In my earlier article on Katherine Mansfield's notebooks in this volume, I examine in detail a number of unattributed quotations taken from a 1907 notebook and discuss the importance to Mansfield of the hitherto unknown source, the novel The Tree of Knowledge, by an anonymous author. In so doing, I call into question the critical heritage on Mansfield's use of the signatures ‘O.W.’, ‘A Woman’ and ‘A.W.’. I will also discuss a number of other entries from the same notebook. All of these entries have remained previously unidentified and all are drawn from her reading of popular contemporary fiction.

The first is one of Mansfield's well-known lines: ‘Happy people are never brilliant. It implies friction’ (p. 33). This phrase is signed ‘K.M.’, and distinguished Mansfield scholars such as Claire Tomalin and Sydney Janet Kaplan have taken it at face value, reading the aphorism as her own. In fact, however, it comes from Henry Seton Merriman, writing under the pseudonym Hugh Stowell Scott, in From One Generation to Another (1892). Speaking of the character of Dora, the narrator comments: ‘At times she was brilliant; which her father noticed with grave approval, ignorant or heedless of the fact that brilliancy means friction. Happy people are not brilliant.’ Mansfield credited Merriman for the entry immediately preceding this one in her notebook, another quotation from this same novel to which Mansfield added her voice in underlining a word in Merriman's original: ‘It is only men who can hear of death without thinking of mourning and the blinds’ (p. 33). That this quotation was attributed to Merriman but not the other is interesting – it could suggest that Mansfield considered the latter to be so much her own that she laid claim to it. Of course, who wrote the passage originally is perhaps something of a moot point, since the important thing is that the phrase is noted down at all and what that tells us about Mansfield.

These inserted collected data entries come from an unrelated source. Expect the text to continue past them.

Peptidoglycan biosynthesis in Mycobacterium sp. (strain JLS)

Class: Cell wall biogenesis

Member: D-alanine--D-alanine ligase, gene ddl (Mjls_1909), UniProt A3PXS0, EC 6.3.2.4
  2 D-alanine + ATP = D-alanyl-D-alanine + ADP + phosphate + H(+) [RHEA:11224]
  Cofactors: Mg(2+), Mn(2+)
  Location: Cytoplasm
  Function: Cell wall formation.
  Evidence for the pathway: by sequence model
Member: Phospho-N-acetylmuramoyl-pentapeptide-transferase, gene mraY (Mjls_3270), UniProt A3Q1M1, EC 2.7.8.13
  UDP-N-acetyl-alpha-D-muramoyl-L-alanyl-gamma-D-glutamyl-meso-2,6-diaminopimeloyl-D-alanyl-D-alanine + di-trans,octa-cis-undecaprenyl phosphate = di-trans,octa-cis-undecaprenyl diphospho-N-acetyl-alpha-D-muramoyl-L-alanyl-D-glutamyl-meso-2,6-diaminopimeloyl-D-alanyl-D-alanine + UMP [RHEA:28386]
  Cofactors: Mg(2+)
  Location: Cell membrane; Multi-pass membrane protein
  Function: Catalyzes the initial step of the lipid cycle reactions in the biosynthesis of the cell wall peptidoglycan: transfers peptidoglycan precursor phospho-MurNAc-pentapeptide from UDP-MurNAc-pentapeptide onto the lipid carrier undecaprenyl phosphate, yielding undecaprenyl-pyrophosphoryl-MurNAc-pentapeptide, known as lipid I.
  Evidence for the pathway: by sequence model
Member: UDP-N-acetylenolpyruvoylglucosamine reductase, gene murB (Mjls_0646), UniProt A3PU80, EC 1.3.1.98
  UDP-N-acetyl-alpha-D-muramate + NADP(+) = UDP-N-acetyl-3-O-(1-carboxyvinyl)-alpha-D-glucosamine + NADPH + H(+) [RHEA:12248]
  Cofactors: FAD
  Location: Cytoplasm
  Function: Cell wall formation.
  Evidence for the pathway: by sequence model
Member: UDP-N-acetylmuramate--L-alanine ligase, gene murC (Mjls_3266), UniProt A3Q1L7, EC 6.3.2.8
  UDP-N-acetyl-alpha-D-muramate + L-alanine + ATP = UDP-N-acetyl-alpha-D-muramoyl-L-alanine + ADP + phosphate + H(+) [RHEA:23372]
  Location: Cytoplasm
  Evidence for the pathway: by sequence model
Member: UDP-N-acetylglucosamine--N-acetylmuramyl-(pentapeptide) pyrophosphoryl-undecaprenol N-acetylglucosamine transferase, gene murG (Mjls_3267), UniProt A3Q1L8, EC 2.4.1.227
  di-trans,octa-cis-undecaprenyl diphospho-N-acetyl-alpha-D-muramoyl-L-alanyl-D-glutamyl-meso-2,6-diaminopimeloyl-D-alanyl-D-alanine + UDP-N-acetyl-alpha-D-glucosamine = di-trans,octa-cis-undecaprenyl diphospho-[N-acetyl-alpha-D-glucosaminyl-(1->4)]-N-acetyl-alpha-D-muramoyl-L-alanyl-D-glutamyl-meso-2,6-diaminopimeloyl-D-alanyl-D-alanine + UDP + H(+) [RHEA:31227]
  Location: Cell membrane; Peripheral membrane protein; Cytoplasmic side
  Function: Cell wall formation. Catalyzes the transfer of a GlcNAc subunit on undecaprenyl-pyrophosphoryl-MurNAc-pentapeptide (lipid intermediate I) to form undecaprenyl-pyrophosphoryl-MurNAc-(pentapeptide)GlcNAc (lipid intermediate II).
  Evidence for the pathway: by sequence model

Nor is this the only example in the notebooks of her attaching her initials to someone else's ideas; for instance, she quotes (without quotation marks) Arthur Symons's phrase that Oscar Wilde was ‘a philosopher in masquerade’ (p. 99). However, the fact that she found herself drawn to these Merriman passages suggests that scholars of Mansfield's early years may profit from reading From One Generation to Another in seeking to understand her development during 1907.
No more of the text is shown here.